Another set of studies believed to prove that the presence of bacteria was the primary cause of problems with bone loss around implants relate to ligatures placed around experimental implants. One paper in this volume [21], summarized 133 such papers that generally reported a primary bacterial response to be behind the observed bone loss around the implants. However, in a ligature study conducted in a site where bacteria are usually absent, the tibia of research animals, Reinedahl and co-workers [22] reported of strong immunological reactions to the ligatures and subsequent marginal bone loss. Again, it seemed that the primary adverse reaction was immunological in nature and that bacteria were not needed for marginal bone loss which does not exclude a secondary bacterial action once the immune system has overreacted [23].

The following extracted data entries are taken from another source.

Clusters of the STRING functional association network
Organism: Morganella morganii
Each line gives the genes, then the name.

AMG69093.1, AMG69671.1, AMG72241.1, AMG70365.1, mgrB, AMG70368.1, AMG70369.1, AMG70555.1, AMG70557.1, AMG70558.1, lysP, yeiH, brnQ_1, AMG71133.1, proY -> Mixed, incl. Amino acid permease, and Branched-chain amino acid transport protein
AMG69093.1, AMG70365.1, mgrB, AMG70368.1, AMG70369.1, brnQ_1, AMG71133.1, proY -> Mixed, incl. Branched-chain amino acid transport protein, and Amino acid permease
AMG69671.1, AMG72241.1, AMG70555.1, AMG70557.1, AMG70558.1 -> Amino acid permease, and Transmembrane protein TauE-like
AMG72215.1, yohK, AMG69291.1, AMG69293.1, AMG70313.1, AMG70314.1 -> Mixed, incl. Cell death, and DUF218 domain
AMG68851.1, AMG72189.1, AMG69029.1, AMG69030.1, AMG69032.1, AMG69033.1, AMG69034.1, AMG69035.1, AMG69036.1, AMG69037.1, AMG69038.1, yceD_2, AMG69040.1, leuE, AMG69587.1, AMG69841.1, AMG70006.1, AMG70182.1, rhtB, AMG70470.1, AMG71565.1, AMG71566.1, cfxP, AMG71856.1, AMG71857.1, AMG71858.1, AMG72098.1, rhtC_3 -> Mixed, incl. LysE type translocator, and TerD domain
AMG68851.1, leuE, AMG69587.1, AMG69841.1, AMG70006.1, rhtB, AMG71565.1, cfxP, AMG71856.1, AMG71857.1, AMG71858.1, AMG72098.1, rhtC_3 -> LysE type translocator, and Nucleotidyltransferase superfamily
AMG68851.1, leuE, AMG69841.1, AMG70006.1, rhtB, AMG71565.1 -> LysE type translocator
hda, dnaG, recF, dnaA, dnaB -> Primosome, and Regulation of DNA replication
AMG69030.1, AMG69032.1, AMG69033.1, AMG69034.1, AMG69035.1, AMG69036.1, AMG69037.1, AMG69038.1, yceD_2, AMG69040.1 -> Mixed, incl. TerD domain, and Cellular response to pH
AMG69030.1, AMG69032.1, AMG69033.1, AMG69034.1, yceD_2 -> Mixed, incl. TerD domain, and Purine nucleotide salvage
AMG68943.1, AMG68944.1, AMG69181.1, AMG69182.1, AMG69497.1, AMG72230.1, AMG69498.1, AMG69499.1, AMG69501.1, AMG69502.1, AMG69503.1, AMG72231.1, AMG69504.1, AMG69505.1, AMG69506.1, higA_2, AMG72264.1, AMG69968.1, AMG72266.1, AMG69969.1, AMG69971.1, AMG70030.1, AMG70031.1, AMG72269.1, AMG70150.1, AMG70151.1, AMG70152.1, AMG72280.1, AMG70360.1, AMG70361.1, cspC, AL531_08935, AMG70466.1, AMG70698.1, AMG70699.1, AMG70771.1, AMG72318.1, AMG70921.1, AMG70922.1, AMG70923.1, AMG71321.1, AMG71322.1, AMG71351.1, AMG71353.1, AMG71354.1, AMG71355.1, AMG71356.1, AMG72353.1, AMG71357.1, AMG71368.1, AMG71633.1, AMG71634.1, AMG72369.1, AMG71635.1, AMG71636.1, AMG71637.1, AMG71638.1, AMG71841.1, AMG71842.1 -> Mixed, incl. Nucleic acid phosphodiester bond hydrolysis, and N-acetyltransferase activity
AMG68943.1, AMG68944.1, AMG69181.1, AMG69182.1, AMG69497.1, AMG72230.1, AMG69498.1, AMG69499.1, AMG69501.1, AMG69502.1, AMG69503.1, AMG72231.1, AMG69504.1, AMG69505.1, AMG69506.1, higA_2, AMG72264.1, AMG69968.1, AMG72266.1, AMG69969.1, AMG69971.1, AMG70030.1, AMG70031.1, AMG72269.1, AMG70150.1, AMG70151.1, AMG70152.1, AMG72280.1, AMG70360.1, AMG70361.1, cspC, AMG70698.1, AMG70699.1, AMG70771.1, AMG72318.1, AMG70921.1, AMG70922.1, AMG70923.1, AMG71321.1, AMG71322.1, AMG71368.1, AMG71841.1, AMG71842.1 -> Mostly uncharacterized, incl. Toxin-antitoxin complex, and Bacterial regulatory proteins, tetR family
AMG68943.1, AMG68944.1, AMG69181.1, AMG69182.1, AMG72264.1, AMG69968.1, AMG72266.1, AMG69969.1, AMG69971.1, AMG70030.1, AMG70031.1, AMG72269.1, AMG70150.1, AMG70151.1, AMG70152.1, AMG72280.1, AMG70360.1, AMG70361.1, cspC, AMG70698.1, AMG70699.1, AMG70771.1, AMG72318.1, AMG71368.1 -> Mostly uncharacterized, incl. Helix-turn-helix, HxlR type, and Tetracyclin repressor-like, C-terminal domain
AMG68943.1, AMG68944.1, AMG72264.1, AMG69968.1, AMG72266.1, AMG69969.1, AMG69971.1, AMG70360.1, AMG70361.1, cspC, AMG70698.1, AMG70699.1, AMG70771.1, AMG72318.1, AMG71368.1 -> Mixed, incl. Tetracyclin repressor-like, C-terminal domain, and Nitrotoluene degradation
AMG68943.1, AMG72264.1, AMG69968.1, AMG72266.1, AMG69969.1, AMG69971.1 -> Mixed, incl. Nitrotoluene degradation, and Dyp-type peroxidase family
AMG70360.1, AMG70361.1, cspC, AMG70771.1, AMG72318.1, AMG71368.1 -> Mixed, incl. Domain of unknown function (DUF4431), and Cold-shock (CSD) domain
AMG69181.1, AMG69182.1, AMG70030.1, AMG70031.1, AMG72269.1 -> Mixed, incl. Fatty acid elongation, and Helix-turn-helix, HxlR type
AMG69497.1, AMG72230.1, AMG69498.1, AMG69499.1, AMG69501.1, AMG69502.1, AMG69503.1, AMG72231.1, AMG69504.1, AMG69505.1, AMG69506.1, higA_2, AMG70921.1, AMG70922.1, AMG70923.1, AMG71321.1, AMG71322.1, AMG71841.1, AMG71842.1 -> Mixed, incl. Toxin-antitoxin complex, and Phage derived protein Gp49-like (DUF891)
AMG69497.1, AMG72230.1, AMG70921.1, AMG70922.1, AMG70923.1, AMG71841.1, AMG71842.1 -> Mixed, incl. Toxin-antitoxin complex, and Dipeptidase
AMG69501.1, AMG69502.1, AMG69503.1, AMG72231.1, AMG69504.1, AMG69505.1, AMG69506.1 -> Mixed, incl. Toxin-antitoxin complex, and Carbohydrate transport
AMG71351.1, AMG71353.1, AMG71354.1, AMG71355.1, AMG71356.1, AMG72353.1, AMG71357.1, AMG71633.1, AMG71634.1, AMG72369.1, AMG71635.1, AMG71636.1, AMG71637.1, AMG71638.1 -> Mixed, incl. Endodeoxyribonuclease complex, and Thylakoid
AMG71353.1, AMG71354.1, AMG71355.1, AMG71356.1, AMG72353.1, AMG71357.1 -> Mixed, incl. Thylakoid, and Homeodomain-like domain
AMG71634.1, AMG72369.1, AMG71635.1, AMG71636.1, AMG71637.1, AMG71638.1 -> Endodeoxyribonuclease complex, and Transposase activity
AMG69723.1, AMG69724.1, AMG69725.1, AMG69726.1, AMG72275.1, AMG70076.1, AMG70077.1, AMG70078.1 -> Mixed, incl. Telomere recombination, and DNA polymerase alpha chain like domain
AMG70443.1, AMG70444.1, AMG70445.1, AMG70446.1, AMG70447.1 -> Mixed, incl. Bacteriophage holin family HP1, and Phage lysozyme
gyrA, yacG, gyrB, parE, parC -> DNA topoisomerase type II (double strand cut, ATP-hydrolyzing) activity
AMG70253.1, AMG70254.1, AMG70255.1, AMG70256.1, AMG70257.1, AMG70258.1, AMG70259.1, AMG70260.1, AMG70261.1, AMG70262.1, AMG70263.1, AMG70264.1, AMG70265.1, AMG70266.1, AMG70267.1, AMG70268.1, AMG70269.1 -> Mostly uncharacterized, incl. Restriction alleviation protein Lar, and SOS response
AMG70259.1, AMG70260.1, AMG70261.1, AMG70262.1, AMG70263.1, AMG70264.1, AMG70265.1, AMG70266.1, AMG70267.1, AMG70268.1, AMG70269.1 -> Mostly uncharacterized, incl. Restriction alleviation protein Lar, and SOS response
AMG70259.1, AMG70260.1, AMG70261.1, AMG70262.1, AMG70264.1 -> Mixed, incl. SOS response
AMG70265.1, AMG70266.1, AMG70267.1, AMG70268.1, AMG70269.1 -> Uncharacterized
AMG70253.1, AMG70254.1, AMG70255.1, AMG70256.1, AMG70257.1 -> Mixed, incl. Helix-turn-helix XRE-family like proteins
ung, nth, xthA, nfo, AMG71567.1 -> Base excision repair
sbcB, AMG70706.1, AMG70707.1, xerD, AMG70709.1, rdgC -> Mixed, incl. DHHA1 domain, and DNA integration
mrcB, AMG69020.1, ybeD, AMG69178.1, rlpA, rodA, mrdA, rlmH, rsfS, dacC, lolA, AMG69391.1, mltF, lpp, pepT, AMG70524.1, lolD, AMG70526.1, ftsZ, ftsA, ftsQ, ddl, murC, murG, ftsW, murD, mraY, murF, murE, ftsI, ftsL, rsmH, mraZ, mtgA, elbB, AMG71084.1, murA, AMG71402.1, mpl, cysQ, AMG71436.1, murB, mrcA, AMG71746.1, AMG71747.1, amiC, uppS, AMG72395.1, AMG72396.1, bamA, skp, tilS -> Mixed, incl. Peptidoglycan biosynthesis, and Cell division site
mrcB, AMG69020.1, ybeD, AMG69178.1, rlpA, rodA, mrdA, rlmH, rsfS, dacC, mltF, ftsZ, ftsA, ftsQ, ddl, murC, murG, ftsW, murD, mraY, murF, murE, ftsI, ftsL, rsmH, mraZ, mtgA, elbB, murA, AMG71402.1, mpl, cysQ, murB, mrcA -> Peptidoglycan biosynthesis, and Cell division site
mrcB, ybeD, AMG69178.1, rlpA, rodA, mrdA, rlmH, rsfS, dacC, ftsZ, ftsA, ftsQ, ddl, murC, murG, ftsW, murD, mraY, murF, murE, ftsI, ftsL, rsmH, mraZ, murA, AMG71402.1, mpl, murB, mrcA -> Peptidoglycan biosynthesis, and Cell division site
ftsZ, ftsA, ftsQ, ddl, murC, murG, ftsW, murD, mraY, murF, murE, ftsI, ftsL, rsmH, mraZ, murA, mpl, murB -> Peptidoglycan synthesis, and Cell division site
ftsQ, ddl, murC, murG, ftsW, murD, mraY, murF, murE, ftsI, ftsL -> Peptidoglycan synthesis
murC, murG, murD, mraY, murF, murE -> Mur ligase family, glutamate ligase domain, and Vancomycin resistance
mrcB, ybeD, AMG69178.1, rlpA, rodA, mrdA, rlmH, rsfS, dacC, AMG71402.1, mrcA -> Mixed, incl. Serine-type D-Ala-D-Ala carboxypeptidase activity, and Cell cycle protein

No, oral implants are not the same as a tooth. Neither does the primary bacterial theory explain why bone is lost around oral implants. We need a lot more research, such as several papers published in this volume of Journal of Clinical Medicine, to learn more about the true background of threats to osseointegration [24,25,26]. We must recognize that marginal bone loss commonly represents a complication to treatment; i.e., a condition, and not a disease. In addition, we can rejoice by the fact that moderately rough oral implant failure rates at 10 years of follow up are in the range of only 1–3% [27], that we see quite good clinical outcomes over 30 years of follow up [28] and that oral implants in case studies have been successfully followed up in excess of 50 years of clinical function [23].

Osseointegration is but an immunologically based reaction [29], representing demarcation of the foreign object [12], but if the immune system runs berserk the oral implant may be rejected from the body as a secondary response [12]. When the immune system in this manner overreacts and decides to reject the implant, at the same time the bacterial defense will go down, which explains the secondary presence of bacteria in failing implants [30].